Tranquilidade absoluta com uma ameaça de chuva cada vez mais consistente. O céu carregava-se por cima de um estádio deserto, silencioso. Só se movia aquilo que o vento levantava e o som monocórdico do motor a diesel de um automóvel que entrava no parque de estacionamento tornava-se ensurdecedor. Isaías acabara de retirar a chave da ignição. O telemóvel tocara e o jogador vinha a conversar, enquanto confirmava que tinha trancado a viatura. Tudo normal. O ritual de sempre, talvez num passo mais acelerado que o habitual, para evitar qualquer surpresa do tecto de nuvens que ameaçava ceder. 

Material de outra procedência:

EMBL GEMs Acidithiobacillus caldus ATCC 51756: genome-scale metabolic model of Acidithiobacillus caldus ATCC 51756
Built automatically with CarveMe from the RefSeq genome (Machado et al. 2018, PMID 30192979).

The model has 1227 reactions, 956 metabolites and 538 genes. Metabolites by compartment: cytosol 705, periplasm 147, extracellular space 104.
The model file names no subsystems; reactions are grouped by the subsystem or pathway that their identifiers have in BiGG, VMH, KEGG or MetaCyc.

Subsystems (reactions, genes):
- Glycerophospholipid metabolism: 125, 17
- Cofactor and Prosthetic Group Biosynthesis: 120, 100
- Cell Envelope Biosynthesis: 115, 35
- Exchange and demand reactions: 105, 0
- Transport, Inner Membrane: 74, 13
- Nucleotide Salvage Pathway: 67, 38
- Transport, Outer Membrane Porin: 46, 2
- Membrane Lipid Metabolism: 34, 12
- Lipopolysaccharide Biosynthesis / Recycling: 33, 22
- Transport: 32, 23
- Inorganic Ion Transport and Metabolism: 29, 24
- Alternate Carbon Metabolism: 26, 25
- Murein Recycling: 25, 15
- Arginine and proline metabolism: 24, 21
- Purine and Pyrimidine Biosynthesis: 23, 22
- Transport, extracellular: 20, 9
- Tyrosine, Tryptophan, and Phenylalanine Metabolism: 19, 19
- Glycolysis / Gluconeogenesis: 18, 24
- Valine, leucine, and isoleucine metabolism: 15, 11
- Methionine Metabolism: 13, 12
- Threonine and Lysine Metabolism: 12, 13
- Murein Biosynthesis: 12, 10
- Transport, Outer Membrane: 11, 6
- Membrane Metabolism: 11, 1
- Cysteine Metabolism: 11, 12
- Oxidative Phosphorylation: 11, 14
- PHAs Metabolism: 10, 1
- Glycine and Serine Metabolism: 10, 9
- Histidine metabolism: 10, 10
- Folate Metabolism: 10, 7
- Reactions with no subsystem: 9, 8
- Pentose phosphate pathway: 9, 7
- 4 hydroxyphenylacetate catabolism: 7, 1
- Citric Acid Cycle: 7, 6
- Nitrogen metabolism: 5, 3
- Amino acids and related molecules: 5, 4
- Fatty Acid Metabolism: 5, 0
- Vitamins and Cofactor Biosynthesis: 5, 3
- Anaplerotic Reactions: 5, 4
- Alanine and Aspartate Metabolism: 4, 4
- Methylglyoxal Metabolism: 4, 4
- Pyrimidine metabolism: 4, 2
- Glutamate metabolism: 4, 7
- NAD Metabolism: 4, 4
- Pyruvate metabolism: 3, 3
- Membrane bioenergetics: 3, 2
- Polyprenyl Metabolism: 3, 2
- Glycine, serine and threonine metabolism: 3, 5
- Glycine, serine, alanine, and threonine metabolism: 3, 2
- Propanoate metabolism: 2, 1
- Nucleotides and nucleic acids: 2, 1
- Nucleotide Metabolism: 2, 2
- Purine synthesis: 2, 1
- Glycerolipid metabolism: 2, 2
- Aromatic Compound degradation: 2, 0
- Purine metabolism: 2, 1
- Riboflavin metabolism: 2, 2
- Fructose and mannose metabolism: 2, 2
- Energy Metabolism: 2, 2
- Calvin cycle/Pentose phosphate pathway: 2, 1
- Glutathione metabolism: 2, 1
- Sulfur metabolism: 2, 0
- Biomass and maintenance functions: 2, 3
- Gluconeogenesis: 2, 3
- Respiration: 2, 2
- Aminosugars metabolism: 1, 0
- Transport of unknown mechanism: 1, 0
- Coenzymes and prosthetic groups: 1, 1
- Purine metabolism (De novo): 1, 2
- IMP Biosynthesis: 1, 2
- Other Amino Acid Metabolism: 1, 1
- ATP-driven transport: 1, 0
- UTP/CTP de novo Synthesis: 1, 1
- Fatty acid activation: 1, 1
- Methane metabolism: 1, 2
- Phosphate and sulfur: 1, 1
- One carbon pool by folate: 1, 0
- Glyoxylate Metabolism: 1, 1
- Glyoxylate and dicarboxylate metabolism: 1, 4
- Butanoate metabolism: 1, 1
- Tyrosine metabolism: 1, 1
- Anaplerotic Pathway: 1, 0
- Carbohydrates and related molecules: 1, 0
- Inositol phosphate metabolism: 1, 0
- Other: 1, 0
- Nitrite metabolism: 1, 1
- Amino Acid Metabolism: 1, 1
- Folate biosynthesis: 1, 1
- TCA cycle: 1, 2
- Carbon fixation: 1, 2
- Central Metabolism: 1, 3
- Nucleotides: 1, 1
- Glycogen and sucrose metabolism: 1, 1
- Oxidoreduction of electron transfer metabolites: 1, 0
- Lipopolysaccharide biosynthesis: 1, 0
- Cofactor and Prosthetic Group Metabolism: 1, 3
- Nucleotide interconversion: 1, 0

Biomass reaction Biomass reaction: 0.000215957 10-Formyltetrahydrofolate + 0.497466 L-Alanine + 0.000215957 S-Adenosyl-L-methionine + 0.286451 L-Arginine + 0.233442 L-Asparagine + 0.233442 L-Aspartate + 52.4155 ATP + 0.00504062 Calcium + 0.00504062 Chloride + 0.000557809 Coenzyme A + 9.68419e-05 Co2+ + 0.129292 CTP + 0.000686609 Cu2+ + 0.0886878 L-Cysteine + 0.0253397 DATP + 0.0261638 DCTP + 0.0261638 DGTP + 0.0253397 DTTP + 0.000215957 Flavin adenine dinucleotide oxidized + 0.00650293 Fe2+ + 0.00756142 Fe3+ + 0.254849 L-Glutamine + 0.254849 L-Glutamate + 0.59329 Glycine + 0.208303 GTP + 47.0666 H2O + 0.0917461 L-Histidine + 0.281354 L-Isoleucine + 0.189029 Potassium + 0.436303 L-Leucine + 0.332324 L-Lysine + 0.148832 L-Methionine + 0.00840103 Magnesium + 0.000215957 5,10-Methylenetetrahydrofolate + 0.000669178 Mn2+ + 9.68419e-05 Menaquinol 8 + 0.00177318 Nicotinamide adenine dinucleotide + 0.000432883 Nicotinamide adenine dinucleotide phosphate + 0.179414 L-Phenylalanine + 0.214074 L-Proline + 0.000215957 Pyridoxal 5'-phosphate + 0.000215957 Riboflavin + 0.208977 L-Serine + 0.004201 Sulfate + 0.000215957 5,6,7,8-Tetrahydrofolate + 0.000215957 Thiamine diphosphate + 0.245675 L-Threonine + 0.0550478 L-Tryptophan + 0.133541 L-Tyrosine + 0.0968419 Undecaprenyl-diphospho-N-acetylmuramoyl-(N-acetylglucosamine)-L-ala-D-glu-meso-2,6-diaminopimeloyl-D-ala-D-ala + 0.139553 UTP + 0.409798 L-Valine + 0.000330231 Zinc => 52.2462 ADP + 52.2462 H+ + 52.242 Phosphate + 0.749462 Diphosphate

Preparava-se o derradeiro treino antes da visita do Farense. O tratador, de impermeável, tentava emendar a relva aqui e ali, penteando tufo por tufo para que as condições sejam as melhores. O tapete é bom, mas o inverno não perdoa. Isaías espreita o verde e parece imaginar a façanha que deseja. «Vai ser uma boa oportunidade para o clube se mostrar». O defesa conhece cada centímetro do estádio, mas opta por percorrê-lo uma vez mais com o olhar. O tema aviva-lhe a memória. «Já ganhámos ao Farense para a Taça de Portugal», lembra. «Foi em 94-95, na época em que subimos à I Liga. Tinhamos uma grande equipa. Jogavam cá o Sérgio Conceição e o Jordão». 

Isaías espera que a história se repita no desafio de amanhã. «Queremos mostrar que ainda estamos vivos», assegura. A vontade, de resto, já ultrapassa esta eliminatória e detém-se umas semanas mais adiante no calendário. «Queremos seguir em frente para depois apanhar um grande», assume. «De preferência o Benfica, que não está num grande momento». A perspectiva parece-lhe ideal para a realidade do Leça. «Seria bom para os cofres do clube». Unicamente? «Não podemos pensar em chegar à final, até porque o nosso objectivo prioritário é a manutenção na II Liga». Seria apenas um raro instante de visibilidade. 

Já venceu no Jamor 

O Leça esteve quase a ancorar na I Liga, mas acabou por encalhar num processo complicado que o fez retroceder à posição originária. Isaías já tinha saído para o Boavista, clube que lhe permitiu renovar o lote de recordações da Taça. «Ganhei a Taça de Portugal em 95-96 e posso garantir que é uma sensação única», revela, assumindo uma teoria que abranje todo o plantel. «Esta partida será boa para mim, mas creio que é melhor para os jogadores mais jovens, que nunca apareceram neste tipo de situações». 

Aproxima-se o Natal, época em que muitos dos brasileiros que jogam em Portugal se deslocam ao seu país para reunir com a família. Isaías, no entanto, é dos vários que permanecem por cá, contando os minutos até ao encontro anual que não conhece divisões, ordenados ou estatuto. «Vou estar com os Atletas de Cristo num hotel da Mealhada». A troca de pendras será inevitável. O defesa espera ainda receber os parabéns pelo sucesso sobre o Farense.